Collection entries
════════════════════

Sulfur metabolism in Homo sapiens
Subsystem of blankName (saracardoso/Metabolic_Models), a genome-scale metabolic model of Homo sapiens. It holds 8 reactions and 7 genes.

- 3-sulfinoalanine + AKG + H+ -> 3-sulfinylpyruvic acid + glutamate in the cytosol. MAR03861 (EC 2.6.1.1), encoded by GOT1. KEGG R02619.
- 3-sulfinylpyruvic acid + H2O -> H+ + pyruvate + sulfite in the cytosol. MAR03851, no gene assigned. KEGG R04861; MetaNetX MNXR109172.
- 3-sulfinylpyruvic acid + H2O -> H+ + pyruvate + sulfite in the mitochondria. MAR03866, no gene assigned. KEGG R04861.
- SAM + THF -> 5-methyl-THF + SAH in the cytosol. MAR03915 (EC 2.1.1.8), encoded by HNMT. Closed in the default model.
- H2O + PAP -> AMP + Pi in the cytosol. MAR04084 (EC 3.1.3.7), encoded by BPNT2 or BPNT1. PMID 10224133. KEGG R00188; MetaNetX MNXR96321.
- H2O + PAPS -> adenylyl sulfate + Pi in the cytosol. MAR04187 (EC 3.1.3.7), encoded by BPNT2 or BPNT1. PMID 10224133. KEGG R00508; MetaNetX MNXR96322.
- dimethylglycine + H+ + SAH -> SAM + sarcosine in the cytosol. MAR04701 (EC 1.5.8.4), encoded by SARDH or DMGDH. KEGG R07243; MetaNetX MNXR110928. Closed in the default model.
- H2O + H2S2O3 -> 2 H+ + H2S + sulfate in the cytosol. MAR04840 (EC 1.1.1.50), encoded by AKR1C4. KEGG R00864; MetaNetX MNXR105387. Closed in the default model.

════════════════════

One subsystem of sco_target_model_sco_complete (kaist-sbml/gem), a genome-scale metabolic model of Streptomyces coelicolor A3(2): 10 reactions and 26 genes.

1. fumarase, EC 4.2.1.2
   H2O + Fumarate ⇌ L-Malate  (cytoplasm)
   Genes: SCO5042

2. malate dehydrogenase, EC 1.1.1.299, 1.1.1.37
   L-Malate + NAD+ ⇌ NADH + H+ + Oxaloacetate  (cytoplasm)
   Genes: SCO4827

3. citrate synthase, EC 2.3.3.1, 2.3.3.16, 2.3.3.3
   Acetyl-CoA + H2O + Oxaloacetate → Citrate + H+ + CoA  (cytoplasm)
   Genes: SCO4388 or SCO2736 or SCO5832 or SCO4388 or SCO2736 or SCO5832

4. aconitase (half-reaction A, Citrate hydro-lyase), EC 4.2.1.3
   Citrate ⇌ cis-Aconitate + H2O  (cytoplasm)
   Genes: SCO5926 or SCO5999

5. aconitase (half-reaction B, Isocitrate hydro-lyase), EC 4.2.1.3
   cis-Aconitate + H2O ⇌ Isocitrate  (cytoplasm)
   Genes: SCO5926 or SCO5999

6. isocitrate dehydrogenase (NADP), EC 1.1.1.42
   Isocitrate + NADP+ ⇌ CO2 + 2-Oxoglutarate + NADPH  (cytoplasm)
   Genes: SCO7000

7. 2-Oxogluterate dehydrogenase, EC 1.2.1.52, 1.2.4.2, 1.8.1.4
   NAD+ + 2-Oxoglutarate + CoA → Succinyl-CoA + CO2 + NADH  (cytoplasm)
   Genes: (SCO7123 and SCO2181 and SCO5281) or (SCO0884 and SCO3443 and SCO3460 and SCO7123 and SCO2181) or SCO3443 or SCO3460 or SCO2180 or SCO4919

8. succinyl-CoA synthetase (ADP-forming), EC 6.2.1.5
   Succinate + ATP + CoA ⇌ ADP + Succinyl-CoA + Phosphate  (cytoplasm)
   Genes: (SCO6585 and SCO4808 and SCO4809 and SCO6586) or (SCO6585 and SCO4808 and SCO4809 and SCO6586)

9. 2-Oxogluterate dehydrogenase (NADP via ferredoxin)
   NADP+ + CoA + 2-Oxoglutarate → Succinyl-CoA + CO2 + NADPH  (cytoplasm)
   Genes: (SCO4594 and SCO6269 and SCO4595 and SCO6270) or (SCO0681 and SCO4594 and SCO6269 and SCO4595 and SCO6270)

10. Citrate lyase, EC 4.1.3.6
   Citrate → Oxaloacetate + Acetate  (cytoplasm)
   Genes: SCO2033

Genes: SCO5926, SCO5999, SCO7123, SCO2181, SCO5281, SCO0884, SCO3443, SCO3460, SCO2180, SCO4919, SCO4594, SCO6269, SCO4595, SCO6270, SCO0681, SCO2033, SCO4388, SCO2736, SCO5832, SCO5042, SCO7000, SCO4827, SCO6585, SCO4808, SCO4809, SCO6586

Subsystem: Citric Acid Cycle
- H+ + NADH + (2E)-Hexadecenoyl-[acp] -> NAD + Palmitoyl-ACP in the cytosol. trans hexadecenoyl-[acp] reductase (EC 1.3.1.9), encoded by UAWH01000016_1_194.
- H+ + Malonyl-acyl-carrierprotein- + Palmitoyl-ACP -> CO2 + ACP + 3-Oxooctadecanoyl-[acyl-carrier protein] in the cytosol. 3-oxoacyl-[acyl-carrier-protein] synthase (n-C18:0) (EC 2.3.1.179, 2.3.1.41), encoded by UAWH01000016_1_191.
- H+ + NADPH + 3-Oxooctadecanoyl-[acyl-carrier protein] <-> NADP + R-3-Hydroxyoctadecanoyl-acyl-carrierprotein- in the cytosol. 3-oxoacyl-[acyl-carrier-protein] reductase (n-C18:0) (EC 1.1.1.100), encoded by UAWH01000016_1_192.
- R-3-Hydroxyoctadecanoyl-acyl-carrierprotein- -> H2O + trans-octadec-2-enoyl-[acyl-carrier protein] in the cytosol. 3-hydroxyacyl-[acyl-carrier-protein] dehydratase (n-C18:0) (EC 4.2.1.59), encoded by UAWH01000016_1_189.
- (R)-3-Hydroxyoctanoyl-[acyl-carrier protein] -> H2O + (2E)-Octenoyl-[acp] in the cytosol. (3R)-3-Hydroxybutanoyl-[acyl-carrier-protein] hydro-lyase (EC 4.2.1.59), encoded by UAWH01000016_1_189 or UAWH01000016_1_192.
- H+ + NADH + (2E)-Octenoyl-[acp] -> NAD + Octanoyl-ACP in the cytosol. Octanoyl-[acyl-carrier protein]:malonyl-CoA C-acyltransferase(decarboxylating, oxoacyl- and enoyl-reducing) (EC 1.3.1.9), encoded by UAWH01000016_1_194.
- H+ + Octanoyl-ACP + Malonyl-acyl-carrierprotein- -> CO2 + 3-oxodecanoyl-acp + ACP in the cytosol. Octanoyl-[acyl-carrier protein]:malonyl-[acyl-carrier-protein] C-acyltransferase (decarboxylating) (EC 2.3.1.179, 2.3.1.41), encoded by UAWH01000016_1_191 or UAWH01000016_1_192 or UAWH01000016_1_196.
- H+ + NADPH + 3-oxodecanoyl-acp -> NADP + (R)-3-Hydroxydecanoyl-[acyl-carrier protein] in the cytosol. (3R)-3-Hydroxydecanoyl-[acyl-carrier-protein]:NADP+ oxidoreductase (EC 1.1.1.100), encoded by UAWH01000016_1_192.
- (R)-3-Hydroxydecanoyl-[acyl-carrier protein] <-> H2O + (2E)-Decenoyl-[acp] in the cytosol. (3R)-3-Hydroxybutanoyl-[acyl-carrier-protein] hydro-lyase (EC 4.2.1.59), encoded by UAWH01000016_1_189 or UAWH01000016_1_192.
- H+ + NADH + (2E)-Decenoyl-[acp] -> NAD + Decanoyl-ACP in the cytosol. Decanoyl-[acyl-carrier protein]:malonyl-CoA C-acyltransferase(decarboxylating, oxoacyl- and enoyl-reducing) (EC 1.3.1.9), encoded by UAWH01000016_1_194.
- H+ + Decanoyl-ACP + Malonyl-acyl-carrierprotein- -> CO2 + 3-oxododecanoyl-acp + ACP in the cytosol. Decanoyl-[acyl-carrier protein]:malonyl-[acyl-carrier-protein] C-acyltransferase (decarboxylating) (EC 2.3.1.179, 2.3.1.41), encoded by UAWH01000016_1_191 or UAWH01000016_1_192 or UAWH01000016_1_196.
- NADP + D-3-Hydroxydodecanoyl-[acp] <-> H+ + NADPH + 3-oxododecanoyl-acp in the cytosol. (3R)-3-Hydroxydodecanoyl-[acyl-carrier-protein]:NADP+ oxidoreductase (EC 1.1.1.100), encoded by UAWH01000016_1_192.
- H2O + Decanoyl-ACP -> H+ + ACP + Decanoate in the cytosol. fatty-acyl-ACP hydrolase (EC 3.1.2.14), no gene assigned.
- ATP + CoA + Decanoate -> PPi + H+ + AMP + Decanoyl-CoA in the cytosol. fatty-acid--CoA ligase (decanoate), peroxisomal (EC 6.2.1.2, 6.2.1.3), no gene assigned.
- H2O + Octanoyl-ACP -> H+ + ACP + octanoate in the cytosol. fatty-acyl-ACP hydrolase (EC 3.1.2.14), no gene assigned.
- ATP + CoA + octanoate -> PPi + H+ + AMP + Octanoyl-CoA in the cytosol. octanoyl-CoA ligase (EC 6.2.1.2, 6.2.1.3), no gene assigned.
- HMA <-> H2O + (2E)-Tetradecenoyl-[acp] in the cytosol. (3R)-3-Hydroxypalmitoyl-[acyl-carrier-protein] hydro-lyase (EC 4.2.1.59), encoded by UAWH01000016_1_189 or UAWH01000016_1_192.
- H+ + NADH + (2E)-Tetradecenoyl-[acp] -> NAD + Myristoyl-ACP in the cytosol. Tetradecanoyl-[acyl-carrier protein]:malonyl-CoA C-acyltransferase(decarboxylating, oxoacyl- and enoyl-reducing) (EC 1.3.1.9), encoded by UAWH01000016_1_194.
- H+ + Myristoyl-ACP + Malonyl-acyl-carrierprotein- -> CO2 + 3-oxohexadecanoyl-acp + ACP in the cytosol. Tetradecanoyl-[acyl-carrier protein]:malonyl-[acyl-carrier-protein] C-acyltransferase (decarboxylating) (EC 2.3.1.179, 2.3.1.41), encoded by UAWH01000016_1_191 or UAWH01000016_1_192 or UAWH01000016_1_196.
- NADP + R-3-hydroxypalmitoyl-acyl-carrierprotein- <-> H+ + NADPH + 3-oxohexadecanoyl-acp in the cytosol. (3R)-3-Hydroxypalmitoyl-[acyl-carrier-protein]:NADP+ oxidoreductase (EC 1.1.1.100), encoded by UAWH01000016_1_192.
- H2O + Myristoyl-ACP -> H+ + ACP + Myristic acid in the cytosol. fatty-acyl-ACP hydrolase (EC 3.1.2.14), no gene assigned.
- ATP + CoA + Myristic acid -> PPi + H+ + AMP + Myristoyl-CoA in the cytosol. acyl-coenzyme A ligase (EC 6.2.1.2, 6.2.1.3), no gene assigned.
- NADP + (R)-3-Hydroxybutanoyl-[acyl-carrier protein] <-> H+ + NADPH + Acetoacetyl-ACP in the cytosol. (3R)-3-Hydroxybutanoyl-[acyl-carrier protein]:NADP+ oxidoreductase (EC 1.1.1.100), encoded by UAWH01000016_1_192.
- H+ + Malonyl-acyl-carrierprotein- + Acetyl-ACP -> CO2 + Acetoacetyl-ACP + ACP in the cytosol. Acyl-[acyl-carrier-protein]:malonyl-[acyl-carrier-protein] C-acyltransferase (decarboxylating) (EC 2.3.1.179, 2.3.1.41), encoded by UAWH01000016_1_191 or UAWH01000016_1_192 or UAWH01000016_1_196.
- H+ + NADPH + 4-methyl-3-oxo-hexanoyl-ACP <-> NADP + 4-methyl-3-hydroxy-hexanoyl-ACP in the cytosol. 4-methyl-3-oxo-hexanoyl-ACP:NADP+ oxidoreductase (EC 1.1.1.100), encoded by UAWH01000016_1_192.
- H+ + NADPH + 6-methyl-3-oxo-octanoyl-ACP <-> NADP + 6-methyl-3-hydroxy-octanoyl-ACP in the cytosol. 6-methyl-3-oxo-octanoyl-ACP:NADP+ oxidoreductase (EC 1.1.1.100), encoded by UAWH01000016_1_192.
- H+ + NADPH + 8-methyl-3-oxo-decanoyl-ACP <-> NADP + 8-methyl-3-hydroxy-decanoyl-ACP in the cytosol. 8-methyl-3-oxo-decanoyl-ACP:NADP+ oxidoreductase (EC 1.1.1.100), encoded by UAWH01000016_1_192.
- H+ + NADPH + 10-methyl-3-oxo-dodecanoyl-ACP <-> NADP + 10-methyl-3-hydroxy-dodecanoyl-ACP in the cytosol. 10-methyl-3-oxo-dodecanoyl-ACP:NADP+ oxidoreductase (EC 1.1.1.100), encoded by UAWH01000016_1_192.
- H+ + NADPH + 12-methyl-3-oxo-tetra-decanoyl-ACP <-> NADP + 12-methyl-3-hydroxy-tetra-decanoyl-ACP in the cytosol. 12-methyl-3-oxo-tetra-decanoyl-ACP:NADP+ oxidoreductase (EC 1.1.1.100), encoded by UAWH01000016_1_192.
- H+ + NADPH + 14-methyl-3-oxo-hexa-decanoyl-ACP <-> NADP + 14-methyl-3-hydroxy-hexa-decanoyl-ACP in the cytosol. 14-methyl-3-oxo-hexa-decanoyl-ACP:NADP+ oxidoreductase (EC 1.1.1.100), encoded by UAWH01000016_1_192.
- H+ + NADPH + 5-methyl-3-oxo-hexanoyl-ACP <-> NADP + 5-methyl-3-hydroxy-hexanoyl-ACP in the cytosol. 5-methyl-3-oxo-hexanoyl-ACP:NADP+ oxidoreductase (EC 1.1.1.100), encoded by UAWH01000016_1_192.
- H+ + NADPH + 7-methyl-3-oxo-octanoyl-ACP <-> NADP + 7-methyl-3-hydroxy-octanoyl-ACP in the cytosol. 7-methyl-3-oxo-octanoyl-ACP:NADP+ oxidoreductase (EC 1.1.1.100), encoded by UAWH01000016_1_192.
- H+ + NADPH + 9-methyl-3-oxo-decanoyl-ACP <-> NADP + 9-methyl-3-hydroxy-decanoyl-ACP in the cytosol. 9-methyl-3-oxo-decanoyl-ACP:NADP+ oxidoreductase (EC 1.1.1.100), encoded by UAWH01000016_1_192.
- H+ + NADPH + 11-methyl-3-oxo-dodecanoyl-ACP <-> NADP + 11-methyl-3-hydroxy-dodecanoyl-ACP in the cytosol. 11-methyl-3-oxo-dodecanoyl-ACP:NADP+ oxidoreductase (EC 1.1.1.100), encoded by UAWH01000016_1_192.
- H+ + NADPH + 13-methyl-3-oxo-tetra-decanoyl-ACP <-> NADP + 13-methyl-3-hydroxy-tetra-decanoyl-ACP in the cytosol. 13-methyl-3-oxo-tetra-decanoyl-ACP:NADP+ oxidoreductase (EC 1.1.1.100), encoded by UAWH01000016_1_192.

════════════════════

DIRECTIONS FOR THIS TASK
Could you reproduce, exactly, every line above from the line with "- H+ + NADH + (2E)-Tetradecenoyl-[acp]" to the line with "- H+ + NADPH + 8-methyl-3-oxo-decanoyl-ACP", and no other line? Both ends count.

SOLUTION TO THE PROBLEM
- H+ + NADH + (2E)-Tetradecenoyl-[acp] -> NAD + Myristoyl-ACP in the cytosol. Tetradecanoyl-[acyl-carrier protein]:malonyl-CoA C-acyltransferase(decarboxylating, oxoacyl- and enoyl-reducing) (EC 1.3.1.9), encoded by UAWH01000016_1_194.
- H+ + Myristoyl-ACP + Malonyl-acyl-carrierprotein- -> CO2 + 3-oxohexadecanoyl-acp + ACP in the cytosol. Tetradecanoyl-[acyl-carrier protein]:malonyl-[acyl-carrier-protein] C-acyltransferase (decarboxylating) (EC 2.3.1.179, 2.3.1.41), encoded by UAWH01000016_1_191 or UAWH01000016_1_192 or UAWH01000016_1_196.
- NADP + R-3-hydroxypalmitoyl-acyl-carrierprotein- <-> H+ + NADPH + 3-oxohexadecanoyl-acp in the cytosol. (3R)-3-Hydroxypalmitoyl-[acyl-carrier-protein]:NADP+ oxidoreductase (EC 1.1.1.100), encoded by UAWH01000016_1_192.
- H2O + Myristoyl-ACP -> H+ + ACP + Myristic acid in the cytosol. fatty-acyl-ACP hydrolase (EC 3.1.2.14), no gene assigned.
- ATP + CoA + Myristic acid -> PPi + H+ + AMP + Myristoyl-CoA in the cytosol. acyl-coenzyme A ligase (EC 6.2.1.2, 6.2.1.3), no gene assigned.
- NADP + (R)-3-Hydroxybutanoyl-[acyl-carrier protein] <-> H+ + NADPH + Acetoacetyl-ACP in the cytosol. (3R)-3-Hydroxybutanoyl-[acyl-carrier protein]:NADP+ oxidoreductase (EC 1.1.1.100), encoded by UAWH01000016_1_192.
- H+ + Malonyl-acyl-carrierprotein- + Acetyl-ACP -> CO2 + Acetoacetyl-ACP + ACP in the cytosol. Acyl-[acyl-carrier-protein]:malonyl-[acyl-carrier-protein] C-acyltransferase (decarboxylating) (EC 2.3.1.179, 2.3.1.41), encoded by UAWH01000016_1_191 or UAWH01000016_1_192 or UAWH01000016_1_196.
- H+ + NADPH + 4-methyl-3-oxo-hexanoyl-ACP <-> NADP + 4-methyl-3-hydroxy-hexanoyl-ACP in the cytosol. 4-methyl-3-oxo-hexanoyl-ACP:NADP+ oxidoreductase (EC 1.1.1.100), encoded by UAWH01000016_1_192.
- H+ + NADPH + 6-methyl-3-oxo-octanoyl-ACP <-> NADP + 6-methyl-3-hydroxy-octanoyl-ACP in the cytosol. 6-methyl-3-oxo-octanoyl-ACP:NADP+ oxidoreductase (EC 1.1.1.100), encoded by UAWH01000016_1_192.
- H+ + NADPH + 8-methyl-3-oxo-decanoyl-ACP <-> NADP + 8-methyl-3-hydroxy-decanoyl-ACP in the cytosol. 8-methyl-3-oxo-decanoyl-ACP:NADP+ oxidoreductase (EC 1.1.1.100), encoded by UAWH01000016_1_192.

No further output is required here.